FPJ1503E - Miller, D & Shaw, A (2018), Tax policy considerations for Australian agriculture, in Farm Policy Journal, vol. 15, no. 3, Spring 2018, pp. 9-23, Surry Hills, Australia.

Australian agriculture is a notably volatile industry from the environmental and market perspectives. It is in the nation’s interest to have a continually improving tax system that delivers taxes that are ‘lower, simpler and fairer’ and this paper contains some principles and perspectives on what needs to be considered by governments in delivering this outcome in an agricultural context.
While agriculture pays relatively low rates of tax compared to other sectors, this should be viewed in the context of the extensive secondary economic activity built on the sector and low levels of public funding support, relative to the global landscape.
Individual primary producers have limited capacity to pass on increased tax burdens to their customers and largely absorb these costs, detracting from their capacity to lift employment, productivity and profitability.
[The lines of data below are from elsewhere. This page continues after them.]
NAA30 (N(alpha)-acetyltransferase 30, NatC catalytic subunit); NAA20 (N(alpha)-acetyltransferase 20, NatB catalytic subunit); NAA50 (N(alpha)-acetyltransferase 50, NatE catalytic subunit); NAA25 (N(alpha)-acetyltransferase 25, NatB auxiliary subunit); NAA16 (N(alpha)-acetyltransferase 16, NatA auxiliary subunit); NAA35 (N(alpha)-acetyltransferase 35, NatC auxiliary subunit) -> N-terminal protein acetyltransferase complex
LOC106888080 (Dipeptidase 2-like); FUCA2 (alpha-L-fucosidase 2); DPEP1 (Dipeptidase 1); FUCA1 (alpha-L-fucosidase 1); PITHD1 (PITH domain containing 1) -> Dipeptidase, and Alpha-L-fucosidase
TET2 (Tet methylcytosine dioxygenase 2); ADAMTS17 (ADAM metallopeptidase with thrombospondin type 1 motif 17); ENSCPUP00000000688 (annotation not available); ADAMTS3 (ADAM metallopeptidase with thrombospondin type 1 motif 3); ADAMTS2 (ADAM metallopeptidase with thrombospondin type 1 motif 2); TET3 (Tet methylcytosine dioxygenase 3); POFUT1 (Protein O-fucosyltransferase 1); ENSCPUP00000008448 (annotation not available); ENSCPUP00000008456 (annotation not available); ADAMTSL1 (ADAMTS like 1); ADAMTS7 (ADAM metallopeptidase with thrombospondin type 1 motif 7); SPON2 (Spondin 2); ADAMTS20 (ADAM metallopeptidase with thrombospondin type 1 motif 20); ADAMTS4 (ADAM metallopeptidase with thrombospondin type 1 motif 4); ADAMTS18 (ADAM metallopeptidase with thrombospondin type 1 motif 18); GASK1B (Golgi associated kinase 1B); SNRK (SNF related kinase); ADAM33 (ADAM metallopeptidase domain 33); DOK4 (Docking protein 4); ENSCPUP00000015225 (annotation not available); LRRC3B (Leucine rich repeat containing 3B); CXXC5 (CXXC finger protein 5); TET1 (Tet methylcytosine dioxygenase 1); STOX1 (Storkhead box 1); ADAMTS15 (ADAM metallopeptidase with thrombospondin type 1 motif 15); ENSCPUP00000018196 (annotation not available); ENSCPUP00000018197 (annotation not available); SCUBE2 (Signal peptide, CUB domain and EGF like domain containing 2); ADAMTS5 (ADAM metallopeptidase with thrombospondin type 1 motif 5); ADAMTS1 (ADAM metallopeptidase with thrombospondin type 1 motif 1); B3GLCT (Beta 3-glucosyltransferase); IRX3 (Iroquois homeobox 3); ADAMTSL2 (ADAMTS like 2); HIVEP3 (HIVEP zinc finger 3); POFUT2 (Protein O-fucosyltransferase 2); ADAMTS19 (ADAM metallopeptidase with thrombospondin type 1 motif 19); ADAMTS6 (ADAM metallopeptidase with thrombospondin type 1 motif 6); ADAMTS14 (ADAM metallopeptidase with thrombospondin type 1 motif 14); PALD1 (Phosphatase domain containing paladin 1); TMEM184B (Transmembrane protein 184B); THSD4 (Thrombospondin type 1 domain containing 4); ADAMTSL5 (ADAMTS like 5); SPON1 (Spondin 1); LOC106888801 (ADAMTS-like protein 2); PRRC1 (Proline rich coiled-coil 1); ENSCPUP00000026621 (annotation not available); ENSCPUP00000026678 (annotation not available); BCAN (Brevican); CCBE1 (Collagen and calcium-binding EGF domain-containing protein 1-like); ADAMTSL3 (ADAMTS like 3); ADAMTS12 (ADAM metallopeptidase with thrombospondin type 1 motif 12); DAZAP2 (DAZ associated protein 2); TEX36 (Testis expressed 36); ADAMTS9 (ADAM metallopeptidase with thrombospondin type 1 motif 9) -> Mixed, incl. O-glycosylation of TSR domain-containing proteins, and 5-methylcytosine catabolic process
fatty acid beta-oxidation V (unsaturated, odd number, di-isomerase-dependent)

Organism: Musa acuminata
Source: BananaCyc enzyme list, placed on PMN pathways by enzyme name (computationally predicted pathway/genome database)

Identifier: PWY-6837
Pathway class: Fatty Acid Degradation
Linked pathways: a (2E)-2-enoyl-CoA -> fatty acid β-oxidation (peroxisome); a (5Z)-alkan-5-enoyl-CoA -> fatty acid β-oxidation (peroxisome)
Evidence in the reference record: computational

Summary (from the reference record of this pathway):
This is an alternative degradation route of fatty acids with cis-double bonds on odd-number carbons, for example, oleate, that was proposed after the identification of a delta3,5-delta2,4-dienoyl-CoA isomerase from yeast [PMID 10455114]. The physiological role of the yeast DCI1 however remains unclear since yeast mutants with a deletion in DCI1 showed no deficiency in utilization of oleate [PMID 10455114]. Later, this pathway was thought to be present in Arabidopsis based on the identification of the Arabidopsis DCI1 [PMID 16040662, 17434787]. No genetics data are available for the Arabidopsis DCI1 thus its physiological role in fatty acid degradation is still unclear. In this pathway, unsaturated fatty acids with cis-double bonds on odd-number carbons (i.e. a double bond on the 9th position in the case of oleate) are converted to cis-5-enoyl-CoA after two rounds of core beta oxidation cycle. Instead of continuing for another round of core beta-oxidation cycle which would yield cis-3-enoyl-CoA to enter fatty acid β-oxidation III (unsaturated, odd number), cis-5-enoyl-CoA once being oxidized to trans-2,cis-5-dienoyl-CoA exits the core beta oxidation. It is converted to trans-3,cis-5-dienoyl-CoA by delta3,delta2-enoyl-CoA isomerase. Trans-3,cis-5-dienoyl-CoA is then converted by the di-isomerase delta3,5-delta2,4-dienoyl-CoA isomerase to trans-2,trans-4-dienoyl-CoA. The latter is further converted to trans-3-enoyl-CoA by 2,4-dienoyl-CoA reductase. Finally, trans-3-enoyl-CoA is converted to trans-2-enoyl-CoA to reenter core beta oxidation for complete degradation.

Reaction steps:
1. a (5Z)-alkan-5-enoyl-CoA + dioxygen => a (2E,5Z)-alka-2,5-dienoyl-CoA + hydrogen peroxide (EC 1.3.3.6; RXN-12518)
   enzyme: fatty-acyl coenzyme A oxidase, encoded by MA07_G07450
2. a (2E,5Z)-alka-2,5-dienoyl-CoA <=> a (3E,5Z)-alka-3,5-dienoyl-CoA (EC 5.3.3.8; RXN-12519)
   no enzyme is linked to this step in the database
3. a (3E,5Z)-alka-3,5-dienoyl-CoA => a (2E,4E)-2,4-dienoyl-CoA (EC 5.3.3.21; RXN-12520)
   enzyme: Delta3,5-Delta2,4-dienoyl-CoA isomerase, encoded by MA07_G23950
4. a (2E,4E)-2,4-dienoyl-CoA + NADPH => a (3E)-3-enoyl-CoA + NADP+ (EC 1.3.1.34; RXN-12521)
   no enzyme is linked to this step in the database
5. a (3E)-3-enoyl-CoA <=> a (2E)-2-enoyl-CoA (EC 5.3.3.8; RXN-7836)
   enzyme: enoyl-CoA isomerase, encoded by MA10_G06630, MA01_G07210, MA02_G03660, MA03_G25310, MA07_G14330, MA08_G21270

Genes (8): MA07_G07450, MA07_G23950, MA10_G06630, MA01_G07210, MA02_G03660, MA03_G25310, MA07_G14330, MA08_G21270
A KEGG organism pathway
Organism: Leptospira kmetyi (Prokaryotes > Bacteria > Spirochaetota > Leptospira)

[Genes]
  secY (EFP84_07485): preprotein translocase subunit SecY [K03076]
  secE (EFP84_07655): preprotein translocase subunit SecE [K03073]
  secG (EFP84_18310): preprotein translocase subunit SecG [K03075]
  secD (EFP84_17285): protein translocase subunit SecD [K03072]
  secF (EFP84_17290): protein translocase subunit SecF [K03074]
  yajC (EFP84_17275): preprotein translocase subunit YajC [K03210]
  yidC (EFP84_11680): membrane protein insertase YidC [K03217]
  secA (EFP84_00605): preprotein translocase subunit SecA [K03070; EC 7.4.2.8]
  tatA (EFP84_00485): twin-arginine translocase TatA/TatE family subunit [K03116]
  tatC (EFP84_00480): twin-arginine translocase subunit TatC [K03118]
  lepB (EFP84_12975): signal peptidase I [K03100; EC 3.4.21.89]
  lepB (EFP84_16425): signal peptidase I [K03100; EC 3.4.21.89]
  lepB (EFP84_18345): signal peptidase I [K03100; EC 3.4.21.89]
  lepB (EFP84_05510): signal peptidase I [K03100; EC 3.4.21.89]
  EFP84_06060: lipoprotein signal peptidase [K03101; EC 3.4.23.36]

Name of this pathway: Protein export - Leptospira kmetyi
KEGG pathway lkm03060
Class: Genetic Information Processing > Folding, sorting and degradation
Reaction sequence 1
1. Acetyl-[acyl-carrier protein] + Malonyl-[acyl-carrier protein] => Acetoacetyl-[acp]. Acetyl-[acyl-carrier protein] + Malonyl-[acyl-carrier protein] <=> Acetoacetyl-[acp] + CO2 + Acyl-carrier protein (R04355, EC 2.3.1.179). Catalysed by 3-oxoacyl-[acyl-carrier-protein] synthase II: Deipr_1795.
2. Acetoacetyl-[acp] <=> (3R)-3-Hydroxybutanoyl-[acyl-carrier protein]. (3R)-3-Hydroxybutanoyl-[acyl-carrier protein] + NADP+ <=> Acetoacetyl-[acp] + NADPH + H+ (R04533, EC 1.1.1.100). Catalysed by 3-oxoacyl-[acyl-carrier protein] reductase: Deipr_1797, Deipr_0787, Deipr_2662, Deipr_2219.
3. (3R)-3-Hydroxybutanoyl-[acyl-carrier protein] <=> But-2-enoyl-[acyl-carrier protein]. (3R)-3-Hydroxybutanoyl-[acyl-carrier protein] <=> But-2-enoyl-[acyl-carrier protein] + H2O (R04428, EC 4.2.1.59). Catalysed by 3-hydroxyacyl-[acyl-carrier-protein] dehydratase: Deipr_0543.
4. But-2-enoyl-[acyl-carrier protein] <=> Butyryl-[acp]. Butyryl-[acp] + NAD+ <=> But-2-enoyl-[acyl-carrier protein] + NADH + H+ (R04429, EC 1.3.1.9). Catalysed by enoyl-[acyl-carrier protein] reductase I: Deipr_1317. Alternatively: Butyryl-[acp] + NADP+ <=> But-2-enoyl-[acyl-carrier protein] + NADPH + H+ (R04430, EC 1.3.1.10). Catalysed by enoyl-[acyl-carrier protein] reductase I: Deipr_1317.
5. Butyryl-[acp] + Malonyl-[acyl-carrier protein] => 3-Oxohexanoyl-[acp]. Butyryl-[acp] + Malonyl-[acyl-carrier protein] <=> 3-Oxohexanoyl-[acp] + CO2 + Acyl-carrier protein (R04952, EC 2.3.1.179). Catalysed by 3-oxoacyl-[acyl-carrier-protein] synthase II: Deipr_1795.
6. 3-Oxohexanoyl-[acp] <=> (3R)-3-Hydroxyhexanoyl-[acyl-carrier protein]. (3R)-3-Hydroxyhexanoyl-[acyl-carrier protein] + NADP+ <=> 3-Oxohexanoyl-[acp] + NADPH + H+ (R04953, EC 1.1.1.100). Catalysed by 3-oxoacyl-[acyl-carrier protein] reductase: Deipr_1797, Deipr_0787, Deipr_2662, Deipr_2219.
7. (3R)-3-Hydroxyhexanoyl-[acyl-carrier protein] <=> trans-Hex-2-enoyl-[acp]. (3R)-3-Hydroxyhexanoyl-[acyl-carrier protein] <=> trans-Hex-2-enoyl-[acp] + H2O (R04954, EC 4.2.1.59). Catalysed by 3-hydroxyacyl-[acyl-carrier-protein] dehydratase: Deipr_0543.
8. trans-Hex-2-enoyl-[acp] <=> Hexanoyl-[acp]. Hexanoyl-[acp] + NAD+ <=> trans-Hex-2-enoyl-[acp] + NADH + H+ (R04955, EC 1.3.1.9). Catalysed by enoyl-[acyl-carrier protein] reductase I: Deipr_1317. Alternatively: Hexanoyl-[acp] + NADP+ <=> trans-Hex-2-enoyl-[acp] + NADPH + H+ (R04956, EC 1.3.1.10). Catalysed by enoyl-[acyl-carrier protein] reductase I: Deipr_1317.
9. Hexanoyl-[acp] + Malonyl-[acyl-carrier protein] => 3-Oxooctanoyl-[acp]. Hexanoyl-[acp] + Malonyl-[acyl-carrier protein] <=> 3-Oxooctanoyl-[acp] + CO2 + Acyl-carrier protein (R04957, EC 2.3.1.179). Catalysed by 3-oxoacyl-[acyl-carrier-protein] synthase II: Deipr_1795.
10. 3-Oxooctanoyl-[acp] <=> (3R)-3-Hydroxyoctanoyl-[acyl-carrier protein]. (3R)-3-Hydroxyoctanoyl-[acyl-carrier protein] + NADP+ <=> 3-Oxooctanoyl-[acp] + NADPH + H+ (R04536, EC 1.1.1.100). Catalysed by 3-oxoacyl-[acyl-carrier protein] reductase: Deipr_1797, Deipr_0787, Deipr_2662, Deipr_2219.
11. (3R)-3-Hydroxyoctanoyl-[acyl-carrier protein] <=> trans-Oct-2-enoyl-[acp]. (3R)-3-Hydroxyoctanoyl-[acyl-carrier protein] <=> trans-Oct-2-enoyl-[acp] + H2O (R04537, EC 4.2.1.59). Catalysed by 3-hydroxyacyl-[acyl-carrier-protein] dehydratase: Deipr_0543.
12. trans-Oct-2-enoyl-[acp] <=> Octanoyl-[acp]. Octanoyl-[acp] + NAD+ <=> trans-Oct-2-enoyl-[acp] + NADH + H+ (R04958, EC 1.3.1.9). Catalysed by enoyl-[acyl-carrier protein] reductase I: Deipr_1317. Alternatively: Octanoyl-[acp] + NADP+ <=> trans-Oct-2-enoyl-[acp] + NADPH + H+ (R04959, EC 1.3.1.10). Catalysed by enoyl-[acyl-carrier protein] reductase I: Deipr_1317.
13. Octanoyl-[acp] + Malonyl-[acyl-carrier protein] => 3-Oxodecanoyl-[acp]. Octanoyl-[acp] + Malonyl-[acyl-carrier protein] <=> 3-Oxodecanoyl-[acp] + CO2 + Acyl-carrier protein (R04960, EC 2.3.1.179). Catalysed by 3-oxoacyl-[acyl-carrier-protein] synthase II: Deipr_1795.
14. 3-Oxodecanoyl-[acp] <=> (3R)-3-Hydroxydecanoyl-[acyl-carrier protein]. (3R)-3-Hydroxydecanoyl-[acyl-carrier protein] + NADP+ <=> 3-Oxodecanoyl-[acp] + NADPH (R04534, EC 1.1.1.100). Catalysed by 3-oxoacyl-[acyl-carrier protein] reductase: Deipr_1797, Deipr_0787, Deipr_2662, Deipr_2219.
15. (3R)-3-Hydroxydecanoyl-[acyl-carrier protein] <=> trans-Dec-2-enoyl-[acp]. (3R)-3-Hydroxydecanoyl-[acyl-carrier protein] <=> trans-Dec-2-enoyl-[acp] + H2O (R04535, EC 4.2.1.59). Catalysed by 3-hydroxyacyl-[acyl-carrier-protein] dehydratase: Deipr_0543.
16. trans-Dec-2-enoyl-[acp] <=> Decanoyl-[acp]. Decanoyl-[acp] + NAD+ <=> trans-Dec-2-enoyl-[acp] + NADH + H+ (R04961, EC 1.3.1.9). Catalysed by enoyl-[acyl-carrier protein] reductase I: Deipr_1317. Alternatively: Decanoyl-[acp] + NADP+ <=> trans-Dec-2-enoyl-[acp] + NADPH + H+ (R04962, EC 1.3.1.10). Catalysed by enoyl-[acyl-carrier protein] reductase I: Deipr_1317.
17. Decanoyl-[acp] + Malonyl-[acyl-carrier protein] => 3-Oxododecanoyl-[acp]. Decanoyl-[acp] + Malonyl-[acyl-carrier protein] <=> 3-Oxododecanoyl-[acp] + CO2 + Acyl-carrier protein (R04963, EC 2.3.1.179). Catalysed by 3-oxoacyl-[acyl-carrier-protein] synthase II: Deipr_1795.
18. 3-Oxododecanoyl-[acp] <=> (3R)-3-Hydroxydodecanoyl-[acyl-carrier protein]. (3R)-3-Hydroxydodecanoyl-[acyl-carrier protein] + NADP+ <=> 3-Oxododecanoyl-[acp] + NADPH + H+ (R04964, EC 1.1.1.100). Catalysed by 3-oxoacyl-[acyl-carrier protein] reductase: Deipr_1797, Deipr_0787, Deipr_2662, Deipr_2219.
19. (3R)-3-Hydroxydodecanoyl-[acyl-carrier protein] <=> trans-Dodec-2-enoyl-[acp]. (3R)-3-Hydroxydodecanoyl-[acyl-carrier protein] <=> trans-Dodec-2-enoyl-[acp] + H2O (R04965, EC 4.2.1.59). Catalysed by 3-hydroxyacyl-[acyl-carrier-protein] dehydratase: Deipr_0543.
20. trans-Dodec-2-enoyl-[acp] <=> Dodecanoyl-[acyl-carrier protein]. Dodecanoyl-[acyl-carrier protein] + NAD+ <=> trans-Dodec-2-enoyl-[acp] + NADH + H+ (R04724, EC 1.3.1.9). Catalysed by enoyl-[acyl-carrier protein] reductase I: Deipr_1317. Alternatively: Dodecanoyl-[acyl-carrier protein] + NADP+ <=> trans-Dodec-2-enoyl-[acp] + NADPH + H+ (R04725, EC 1.3.1.10). Catalysed by enoyl-[acyl-carrier protein] reductase I: Deipr_1317.
21. Dodecanoyl-[acyl-carrier protein] + Malonyl-[acyl-carrier protein] => 3-Oxotetradecanoyl-[acp]. Dodecanoyl-[acyl-carrier protein] + Malonyl-[acyl-carrier protein] <=> 3-Oxotetradecanoyl-[acp] + CO2 + Acyl-carrier protein (R04726, EC 2.3.1.179). Catalysed by 3-oxoacyl-[acyl-carrier-protein] synthase II: Deipr_1795.
22. 3-Oxotetradecanoyl-[acp] <=> (3R)-3-Hydroxytetradecanoyl-[acyl-carrier protein]. (3R)-3-Hydroxytetradecanoyl-[acyl-carrier protein] + NADP+ <=> 3-Oxotetradecanoyl-[acp] + NADPH + H+ (R04566, EC 1.1.1.100). Catalysed by 3-oxoacyl-[acyl-carrier protein] reductase: Deipr_1797, Deipr_0787, Deipr_2662, Deipr_2219.
23. (3R)-3-Hydroxytetradecanoyl-[acyl-carrier protein] <=> trans-Tetradec-2-enoyl-[acp]. (3R)-3-Hydroxytetradecanoyl-[acyl-carrier protein] <=> trans-Tetradec-2-enoyl-[acp] + H2O (R04568, EC 4.2.1.59). Catalysed by 3-hydroxyacyl-[acyl-carrier-protein] dehydratase: Deipr_0543.
24. trans-Tetradec-2-enoyl-[acp] <=> Tetradecanoyl-[acp]. Tetradecanoyl-[acp] + NAD+ <=> trans-Tetradec-2-enoyl-[acp] + NADH + H+ (R04966, EC 1.3.1.9). Catalysed by enoyl-[acyl-carrier protein] reductase I: Deipr_1317. Alternatively: Tetradecanoyl-[acp] + NADP+ <=> trans-Tetradec-2-enoyl-[acp] + NADPH + H+ (R04967, EC 1.3.1.10). Catalysed by enoyl-[acyl-carrier protein] reductase I: Deipr_1317.
25. Tetradecanoyl-[acp] + Malonyl-[acyl-carrier protein] => 3-Oxohexadecanoyl-[acp]. Tetradecanoyl-[acp] + Malonyl-[acyl-carrier protein] <=> 3-Oxohexadecanoyl-[acp] + CO2 + Acyl-carrier protein (R04968, EC 2.3.1.179). Catalysed by 3-oxoacyl-[acyl-carrier-protein] synthase II: Deipr_1795.
26. 3-Oxohexadecanoyl-[acp] <=> (3R)-3-Hydroxypalmitoyl-[acyl-carrier protein]. (3R)-3-Hydroxypalmitoyl-[acyl-carrier protein] + NADP+ <=> 3-Oxohexadecanoyl-[acp] + NADPH + H+ (R04543, EC 1.1.1.100). Catalysed by 3-oxoacyl-[acyl-carrier protein] reductase: Deipr_1797, Deipr_0787, Deipr_2662, Deipr_2219.
27. (3R)-3-Hydroxypalmitoyl-[acyl-carrier protein] <=> trans-Hexadec-2-enoyl-[acp]. (3R)-3-Hydroxypalmitoyl-[acyl-carrier protein] <=> trans-Hexadec-2-enoyl-[acp] + H2O (R04544, EC 4.2.1.59). Catalysed by 3-hydroxyacyl-[acyl-carrier-protein] dehydratase: Deipr_0543.
28. trans-Hexadec-2-enoyl-[acp] <=> Hexadecanoyl-[acp]. Hexadecanoyl-[acp] + NAD+ <=> trans-Hexadec-2-enoyl-[acp] + NADH + H+ (R04969, EC 1.3.1.9). Catalysed by enoyl-[acyl-carrier protein] reductase I: Deipr_1317. Alternatively: Hexadecanoyl-[acp] + NADP+ <=> trans-Hexadec-2-enoyl-[acp] + NADPH + H+ (R04970, EC 1.3.1.10). Catalysed by enoyl-[acyl-carrier protein] reductase I: Deipr_1317.
Target: MRGPRX2
Organism: Homo sapiens
Evidence: text mining, prediction, high-throughput screens or automatic expansion of pathway diagrams; not curated as such by hand
Identifier: Q96LB1
Protein name: Mas-related G protein-coupled receptor member X2

Text-mined or predicted regulation:
1. Transcription factors without a cited paper, each regulates transcription of MRGPRX2: CTCF, E2F1, EGR1, FOXA1, GATA2, STAT1, TAL1, TFAP2C [PAZAR, DoRothEA confidence D]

A fairer taxation system should also consider the intersection between the tax and transfer system and should provide a welfare safety net with appropriate assets and means tests that do not act against efforts of primary producers to be self-reliant.
This paper will outline several principles concerning the taxation of agriculture, with a focus on Queensland’s broadacre agriculture sector, and provide commentary on some of the specific agriculturally-relevant elements of the current tax system.
For the future viability and sustainability of agricultural enterprises and of rural, regional and remote communities, it is important that their unique features and needs are considered and incorporated effectively into any reformed taxation system.